While there is ongoing debate about whether AI can truly become universally popular, it is undeniable that during this Spring Festival, major companies invested heavily in a large-scale mental education campaign, expanding their user base beyond those who previously downloaded native AI apps. More age groups are entering the scene. According to Qianwen officials, “Qianwen help me” can be completed in just two or three dialogue rounds, half the steps of traditional point-and-click ordering, making it convenient for over 4 million users over 60 to place orders with just one sentence.

Zhang Yi also mentioned that the large-scale entry of lower-tier markets and the silver-haired demographic indicates that AI is no longer a niche technology. The value of the Spring Festival lies in transforming AI from a novelty into a practical tool, with scenario-based habits directly integrated into daily life. Future penetration into work, life, and consumption is inevitable. The Spring Festival is not just a short-term spike but a historic shift in user habits.

However, behind the lively traffic frenzy, core industry issues are also exposed.

Zhang Yi pointed out that the Spring Festival AI war revealed several problems: “First, there is a heavy reliance on subsidies, and active users without subsidies still need verification; second, AI has become usable but is not yet friendly or smooth enough, and capabilities in complex scenarios are still lacking; third, costs are high, compliance is a pressure, and profitability still requires burning money.”

Additionally, the reporter found that on New Year’s Eve, Doubao temporarily suspended red envelope withdrawals and shut down high-computation video call functions to ensure the stability of core services during peak traffic. In the future, whether AI industry computing power supply can match large-scale civilian demand, and how well computing power can withstand pressure in universal scenarios, are ongoing challenges on the road to AI popularization.

At the same time, talent competition is also intensifying. Maimai reported on February 24 that since 2026, new AI-related job postings on the platform have increased 14-fold year-over-year, with Doubao offering a 1.28 million yuan annual salary for “large model application architecture experts.” The shortage of high-end AI talent has become a second battleground for companies.

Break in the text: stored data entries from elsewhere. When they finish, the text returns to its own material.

- Glycine <=> L-Threonine. L-Threonine <=> Glycine + Acetaldehyde (R00751, EC 4.1.2.48). Catalysed by threonine aldolase: ltaE (HP435_16175).
- Ammonia <=> Hydroxylamine. Ammonia + NAD+ + H2O <=> Hydroxylamine + NADH + H+ (R00143, EC 1.7.99.1). Catalysed by hydroxylamine reductase: hcp (HP435_19010).
- Acetate <=> Acetyl adenylate. ATP + Acetate <=> Diphosphate + Acetyl adenylate (R00316, EC 6.2.1.1). Catalysed by acetyl-CoA synthetase: acsA.
- Acetyl adenylate <=> Acetyl-CoA. Acetyl adenylate + CoA <=> AMP + Acetyl-CoA (R00236, EC 6.2.1.1). Catalysed by acetyl-CoA synthetase: acsA.
- Acetaldehyde <=> Acetate. Acetaldehyde + NADP+ + H2O <=> Acetate + NADPH + H+ (R00711, EC 1.2.1.-). Catalysed by aldehyde dehydrogenase: HP435_27370.
- Pyruvate <=> Acetyl-CoA. Pyruvate + CoA + NAD+ <=> Acetyl-CoA + CO2 + NADH + H+ (R00209, EC 1.2.1.104). Catalysed by pyruvate dehydrogenase E1 component subunit alpha: pdhA (HP435_16155); dihydrolipoyl dehydrogenase: lpdA; pyruvate dehydrogenase E2 component (dihydrolipoyllysine-residue acetyltransferase): HP435_15405, HP435_16145, HP435_28105.
- Pyruvate <=> D-Alanine. D-Alanine + 2-Oxoglutarate <=> Pyruvate + D-Glutamate (R01148, EC 2.6.1.21). Catalysed by D-alanine transaminase: dat.
- Pyruvate <=> D-Alanine. D-Amino acid + Pyruvate <=> 2-Oxo acid + D-Alanine (R01344, EC 2.6.1.21). Catalysed by D-alanine transaminase: dat.
- Phosphoenolpyruvate <=> Pyruvate. Nucleoside triphosphate + Pyruvate <=> NDP + Phosphoenolpyruvate (R02320, EC 2.7.1.40). Catalysed by pyruvate kinase: pyk.
- Oxaloacetate <=> L-Aspartate. L-Aspartate + H2O + Oxygen <=> Oxaloacetate + Ammonia + Hydrogen peroxide (R00357, EC 1.4.3.16). Catalysed by L-aspartate oxidase: nadB.
- L-Threonine O-3-phosphate <=> D-1-Aminopropan-2-ol O-phosphate. L-Threonine O-3-phosphate <=> D-1-Aminopropan-2-ol O-phosphate + CO2 (R06530, EC 4.1.1.81). Catalysed by threonine-phosphate decarboxylase: cobD (HP435_06295).
- 2-Oxoglutarate <=> Succinyl-CoA. 2-Oxoglutarate + CoA + NAD+ <=> Succinyl-CoA + CO2 + NADH + H+ (R08549, EC 1.2.1.105). Catalysed by dihydrolipoyl dehydrogenase: lpdA.
- D-Glutamate <=> D-Glutamine. D-Glutamine + H2O <=> D-Glutamate + Ammonia (R01579, EC 3.5.1.2). Catalysed by phosphoribosylformylglycinamidine synthase subunit PurQ / glutaminase: purQ.
- 2-Methylprop-2-enoyl-CoA <=> (S)-3-Hydroxyisobutyryl-CoA. 2-Methylprop-2-enoyl-CoA + H2O <=> (S)-3-Hydroxyisobutyryl-CoA (R04224, EC 4.2.1.17). Catalysed by enoyl-CoA hydratase: HP435_24495.
- (S)-Methylmalonate semialdehyde <=> Propanoyl-CoA. (S)-Methylmalonate semialdehyde + CoA + NAD+ <=> Propanoyl-CoA + CO2 + NADH + H+ (R00935, EC 1.2.1.27). Catalysed by malonate-semialdehyde dehydrogenase (acetylating) / methylmalonate-semialdehyde dehydrogenase: HP435_10080.
- (S)-Methylmalonate semialdehyde <=> L-3-Aminoisobutanoate. L-3-Aminoisobutanoate + 2-Oxoglutarate <=> (S)-Methylmalonate semialdehyde + L-Glutamate (R04188, EC 2.6.1.22). Catalysed by 4-aminobutyrate aminotransferase / (S)-3-amino-2-methylpropionate transaminase / 5-aminovalerate transaminase: gabT.
- Phenylpyruvate <=> 2-Hydroxyphenylacetate. Phenylpyruvate + Oxygen <=> 2-Hydroxyphenylacetate + CO2 (R01372, EC 1.13.11.27). Catalysed by 4-hydroxyphenylpyruvate dioxygenase: hppD.
- D-Phenylalanine <=> Phenylpyruvate. D-Phenylalanine + 2-Oxoglutarate <=> Phenylpyruvate + D-Glutamate (R01582, EC 2.6.1.21). Catalysed by D-alanine transaminase: dat.
- Itaconate <=> Itaconyl-CoA. ATP + Itaconate + CoA <=> ADP + Orthophosphate + Itaconyl-CoA (R02404, EC 6.2.1.5). Catalysed by succinyl-CoA synthetase alpha subunit: sucD; succinyl-CoA synthetase beta subunit: sucC.
One subsystem of Mus musculus (SchroederLabWSU/ecMMU1868-TPS), a genome-scale metabolic model of Mus musculus: 17 reactions and 10 genes.

1. 5 Aminolevulinate mitochondrial transport
   5-Amino-4-Oxopentanoate [cytoplasm] <=> 5-Amino-4-Oxopentanoate [mitochondrion]

2. Fe3+ Reduction (Ascorbate)
   L-Ascorbate + 2 Iron (Fe3+) => Dehydroascorbide + 2 Iron (Fe2+) + H+  (extracellular)
   Genes: Cybrd1

3. Porphobilinogen synthase, EC 4.2.1.24
   2 5-Amino-4-Oxopentanoate => 2 H2O + H+ + Porphobilinogen  (cytoplasm)
   Genes: Alad

4. Hydroxymethylbilane synthase, EC 2.5.1.61, 4.3.1.8
   H2O + 4 Porphobilinogen => Hydroxymethylbilane + 4 Ammonium  (cytoplasm)
   Genes: Hmbs

5. Uroporphyrinogen-III synthase, EC 4.2.1.75
   Hydroxymethylbilane => H2O + Uroporphyrinogen Iii  (cytoplasm)
   Genes: Uros

6. RE3637C
   Uroporphyrinogen Iii => Uroporphyrin I  (cytoplasm)

7. Uroporphyrinogen decarboxylase (uroporphyrinogen III), EC 4.1.1.37
   4 H+ + Uroporphyrinogen Iii => 4 CO2 + Coproporphyrinogen Iii  (cytoplasm)
   Genes: Urod

8. Coproporphyrinogen oxidase (O2 required), EC 1.3.3.3
   Coproporphyrinogen Iii + 2 H+ + Oxygen => 2 CO2 + 2 H2O + Protoporphyrinogen Ix  (cytoplasm)
   Genes: Cpox

9. Protoporphyrinogen IX mitochondrial transport
   Protoporphyrinogen Ix [cytoplasm] <=> Protoporphyrinogen Ix [mitochondrion]

10. Protoporphyrinogen oxidase  mitochondrial, EC 1.3.3.4
   3 Oxygen + 2 Protoporphyrinogen Ix => 6 H2O + 2 Protoporphyrin  (mitochondrion)
   Genes: Ppox

11. Ferrochelatase  mitochondrial, EC 4.99.1.1
   Iron (Fe2+) + Protoporphyrin => 2 H+ + Protoheme  (mitochondrion)
   Genes: Fech

12. Protoporphyrinogen oxidase (aerobic), EC 1.3.3.4
   1.5 Oxygen + Protoporphyrinogen Ix => 3 H2O + Protoporphyrin  (cytoplasm)

13. Ferrochelatase, EC 4.99.1.1
   Iron (Fe2+) + Protoporphyrin => 2 H+ + Protoheme  (cytoplasm)

14. Protoporphyrinogen oxidase (aerobic)
   3 Oxygen + Protoporphyrinogen Ix => 3 Hydrogen Peroxide + Protoporphyrin  (cytoplasm)
   Genes: Ppox

15. HMR 4771
   Uroporphyrinogeni + H2O <=> Hydroxymethylbilane  (cytoplasm)

16. Nadh biliverdin reductase, EC 1.3.1.24
   Biliverdin + H+ + NADH => Bilirubin + NAD+  (cytoplasm)
   Genes: Blvrb or Blvra

17. Uroporphyrinogen Decarboxylase
   Uroporphyrinogeni + 4 H+ => 4 CO2 + Coproporphyrinogen I  (cytoplasm)
   Genes: Urod

Genes: Fech, Cybrd1, Ppox, Cpox, Hmbs, Alad, Uros, Urod, Blvrb, Blvra

Subsystem: Heme synthesis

Although the Spring Festival has passed, the competition among internet giants is far from over. The fierce battles early in 2026 are just the beginning.

Looking ahead, Zhang Yi said that for the consumer side, product innovation, necessity, retention, and daily penetration are key. For the enterprise side, focus remains on commercialization and service capabilities. “The era of hundreds of models is probably over, and the era of oligarchs is beginning. The user acquisition battle is over, but the value battle is just starting.”